Doing nice little things for each other
regularly is the romantic version of car maintenance to keep you from
ending up broke-down in Scarytown. A 2010 study tracking 65 couples by
psych prof Sara B. Algoe found that a partner’s little thoughtful
actions led to feelings of gratitude in the recipient partner, which
led to both partners feeling more connected and happier with their
relationship the following day. Algoe and her colleagues speculated
that “moments of gratitude can act like ‘booster shots’ for the ongoing
relationship.” Previous research by Dr. Sonja Lyubomirsky (detailed in
“The How of Happiness”) suggests that two of the most effective ways to
increase a person’s overall happiness are feeling grateful and doing
thoughtful things for others, so yes…the key to both a happier marriage
and a happier life could be the occasional checkout line impulse item.

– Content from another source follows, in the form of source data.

# Pentose and glucuronate interconversions - Paraburkholderia largidicola
KEGG pathway plad00040
Organism: Paraburkholderia largidicola (Prokaryotes > Bacteria > Betaproteobacteria > Paraburkholderia)
Only part of this genome's gene assignments is listed here.
Class: Metabolism > Carbohydrate metabolism

Reactions
* UDP-glucose <=> UDP-glucuronate. UDP-glucose + H2O + 2 NAD+ <=> UDP-glucuronate + 2 NADH + 2 H+ (R00286, EC 1.1.1.22). Catalysed by UDPglucose 6-dehydrogenase: udg (PPGU16_08210), udg2 (PPGU16_15350).
* Pectate => Digalacturonate. Pectate + H2O <=> Digalacturonate + Pectate (R02360, EC 3.2.1.15). Catalysed by polygalacturonase: pglA (PPGU16_16180).
* D-Glucose 1-phosphate => UDP-glucose. UTP + D-Glucose 1-phosphate <=> Diphosphate + UDP-glucose (R00289, EC 2.7.7.9). Catalysed by UTP--glucose-1-phosphate uridylyltransferase: galU (PPGU16_10090), gtaB (PPGU16_15160), galU-1 (PPGU16_26200).
* D-Tagaturonate => D-Altronate. D-Altronate + NAD+ <=> D-Tagaturonate + NADH + H+ (R02555, EC 1.1.1.58). Catalysed by tagaturonate reductase: uxaB (PPGU16_78280).
* D-Xylonate <=> 2-Dehydro-3-deoxy-D-xylonate. D-Xylonate <=> 2-Dehydro-3-deoxy-D-xylonate + H2O (R02429, EC 4.2.1.82). Catalysed by xylonate dehydratase: PPGU16_53980.
* D-Xylose <=> D-Xylulose (R01432, EC 5.3.1.5). Catalysed by xylose isomerase: xylA (PPGU16_25140).
* Pectate => D-Galacturonate. Pectate + H2O <=> D-Galacturonate + Pectate (R01982, EC 3.2.1.15). Catalysed by polygalacturonase: pglA.
* D-Ribulose 5-phosphate <=> D-Xylulose 5-phosphate (R01529, EC 5.1.3.1). Catalysed by ribulose-phosphate 3-epimerase: rpe (PPGU16_28420).
* D-Arabitol <=> D-Xylulose. D-Arabitol + NAD+ <=> D-Xylulose + NADH + H+ (R05604, EC 1.1.1.11). Catalysed by D-arabinitol 4-dehydrogenase: dalD (PPGU16_05340).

The husband you don’t want to be is the
neglectful one with the miserable, angry wife he tries to placate with
occasional seismic gifting —
waiting until their anniversary and going bankrupt buying a diamond
tennis bracelet or hiring the Three Wise Men to drop by her office with
gifts of frankincense and myrrh. His wife knows very well what his
gifts are: remedial romancing —
a peace offering instead of a love offering. The wiser approach is
replacing the thrill of the chase with the thrill of making your wife
happy by being regularly attentive: Hug her and tell her she’s
beautiful. Change her windshield wipers without being asked (you care
about her safety!). Slip out of work to get her a cupcake (at 3 p.m. on
a Thursday, her happiness was important to you). Every now and then,
mix the little things up with all that stuff guys do early on —
stuff like sending flowers after sex, not sneaking out after your wife
falls asleep and then avoiding your favorite bar for two weeks so you
won’t run into her.




Q: I’ve been dating a really
sweet guy for a month and a half. Three weeks in, I knew I had to end
it, but he really likes me and somehow talked me into staying. Last
night, I realized I absolutely must end it…immediately! How do I do
this gently and make it stick?


—Dreading The Day




A: “If you love something, set it
free” is, I guess, helpful advice for those whose first thought is “If
you love something, lure it into your house and lock it in your
basement.” But, what you and a whole lot of people need to hear is “If
you pity something, set it free.” When you aren’t into a guy who’s into
you, the kindest thing you can do is snuff out all hope. Cut him loose
as soon as possible and as definitively as possible. Be starkly honest
that it’s over but vague and maybe even dishonest about why (for
example, you just don’t have “chemistry”). Giving specifics is usually
mean and gives your dumpee wiggle room: “I’ll take sex lessons! And
comedy lessons! I’ll even start reading books.” By letting it get to
this point, you’re prone to lash out with a suggestion of exactly the
sort of book he needs to read: “How To Get a New Head, Body, and
Personality, and To Think, Smell, and Talk Like a Totally Different
Person: A Love Story.”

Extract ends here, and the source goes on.